= TASK REQUIREMENTS =
Print the line that contains "Organism: Pseudomonas aeruginosa PAO1" and every line that follows it in the data below, ending with the final line; include nothing else.

= SUPPLIED INFORMATION =
# hypothetical protein (PA3056)

Organism: Pseudomonas aeruginosa PAO1
Location: Cytoplasmic
Specific function: DNA binding, sequence-specific DNA binding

= ANSWER FOR THE TASK =
Organism: Pseudomonas aeruginosa PAO1
Location: Cytoplasmic
Specific function: DNA binding, sequence-specific DNA binding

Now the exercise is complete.